======== Supplied records

Pathway: Tryptophan metabolism - Streptococcus mutans NN2025 (serotype c)
KEGG pathway smc00380
Organism: Streptococcus mutans NN2025 (serotype c) (Prokaryotes > Bacteria > Bacilli > Streptococcus)
Class: Metabolism > Amino acid metabolism

## Reactions
- (Indol-3-yl)acetamide => Indole-3-acetate. (Indol-3-yl)acetamide + H2O <=> Indole-3-acetate + Ammonia (R03096, EC 3.5.1.4). Catalysed by amidase: nylA (SmuNN2025_0835).
- 2-Oxoadipate => Glutaryl-CoA. 2-Oxoadipate + CoA + NAD+ <=> Glutaryl-CoA + CO2 + NADH + H+ (R01933, EC 1.2.1.-). Catalysed by dihydrolipoyl dehydrogenase: adhD (SmuNN2025_0118), pdhD (SmuNN2025_0677).

## Compounds on the map
Acetyl-CoA; L-Tryptophan; Anthranilate; 2-Oxoadipate; L-Kynurenine; Indolepyruvate; Acetoacetyl-CoA; Tryptamine; Indole; Glutaryl-CoA; 3-Hydroxyanthranilate; Indole-3-acetaldehyde; 5-Hydroxy-L-tryptophan; Serotonin; Crotonoyl-CoA; Indole-3-acetate; Indole-3-ethanol; N-Acetylserotonin; 7,8-Dihydroxykynurenate; (S)-3-Hydroxybutanoyl-CoA; 7,8-Dihydro-7,8-dihydroxykynurenate; 4-(2-Aminophenyl)-2,4-dioxobutanoate; Melatonin; 4-Hydroxy-2-quinolinecarboxylic acid; 2-Aminophenol; 2-Aminophenoxazin-3-one; N-Acetylisatin; 2-Aminomuconate; N-Acetylindoxyl; Xanthurenic acid; (Indol-3-yl)acetamide; L-Formylkynurenine; 2,3-Dihydroxyindole; Indole-3-acetaldehyde oxime; 3-Indoleacetonitrile; 3-Hydroxy-L-kynurenine; (Indol-3-yl)glycolaldehyde; gamma-Oxalocrotonate; 2-Formylaminobenzaldehyde; Quinolinate; 2-Aminomuconate semialdehyde; 2-Amino-3-carboxymuconate semialdehyde; 5-Hydroxyindoleacetaldehyde; 5-Hydroxyindoleacetate; 3-Hydroxykynurenamine; 4,8-Dihydroxyquinoline; 5-Hydroxykynurenamine; 4,6-Dihydroxyquinoline; Cinnavalininate; 5-(3'-Carboxy-3'-oxopropenyl)-4,6-dihydroxypicolinate; Formyl-N-acetyl-5-methoxykynurenamine; 6-Hydroxymelatonin; 3-Methylindolepyruvate; 4-(2-Amino-3-hydroxyphenyl)-2,4-dioxobutanoate; 5-Hydroxyindolepyruvate; Formyl-5-hydroxykynurenamine; 5-Hydroxy-N-formylkynurenine; 5-Hydroxykynurenine; 4-(2-Amino-5-hydroxyphenyl)-2,4-dioxobutanoate; Formylanthranilate; 5-(2'-Formylethyl)-4,6-dihydroxypicolinate; 5-(2'-Carboxyethyl)-4,6-dihydroxypicolinate; 5-(3'-Carboxy-3'-oxopropyl)-4,6-dihydroxypicolinate; Indoxyl; 5-Methoxytryptamine; 5-Methoxyindoleacetate; 6-Hydroxykynurenate; 8-Methoxykynurenate; 3-Methoxyanthranilate; 5-Hydroxyindoleacetylglycine; 3-Methyldioxyindole; 2-Formaminobenzoylacetate; Glucobrassicin; N-Methylserotonin; N-Methyltryptamine; Skatole; Picolinic acid; Indolylmethylthiohydroximate; Indolylmethyl-desulfoglucosinolate; S-(Indolylmethylthiohydroximoyl)-L-cysteine; N-Hydroxyl-tryptamine; (R)-(Indol-3-yl)lactate; 2-Oxoindole-3-acetate; Didemethylasterriquinone D

## Related pathways
- Glycolysis / Gluconeogenesis; Benzoate degradation; Phenylalanine, tyrosine and tryptophan biosynthesis; Aminobenzoate degradation; Nicotinate and nicotinamide metabolism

================

* Work order: Taking the entries above, write out exactly the lines starting with the line containing "## Reactions" and going on through the line containing "## Compounds on the map", both included, and nothing else.

* Your response:
## Reactions
- (Indol-3-yl)acetamide => Indole-3-acetate. (Indol-3-yl)acetamide + H2O <=> Indole-3-acetate + Ammonia (R03096, EC 3.5.1.4). Catalysed by amidase: nylA (SmuNN2025_0835).
- 2-Oxoadipate => Glutaryl-CoA. 2-Oxoadipate + CoA + NAD+ <=> Glutaryl-CoA + CO2 + NADH + H+ (R01933, EC 1.2.1.-). Catalysed by dihydrolipoyl dehydrogenase: adhD (SmuNN2025_0118), pdhD (SmuNN2025_0677).

## Compounds on the map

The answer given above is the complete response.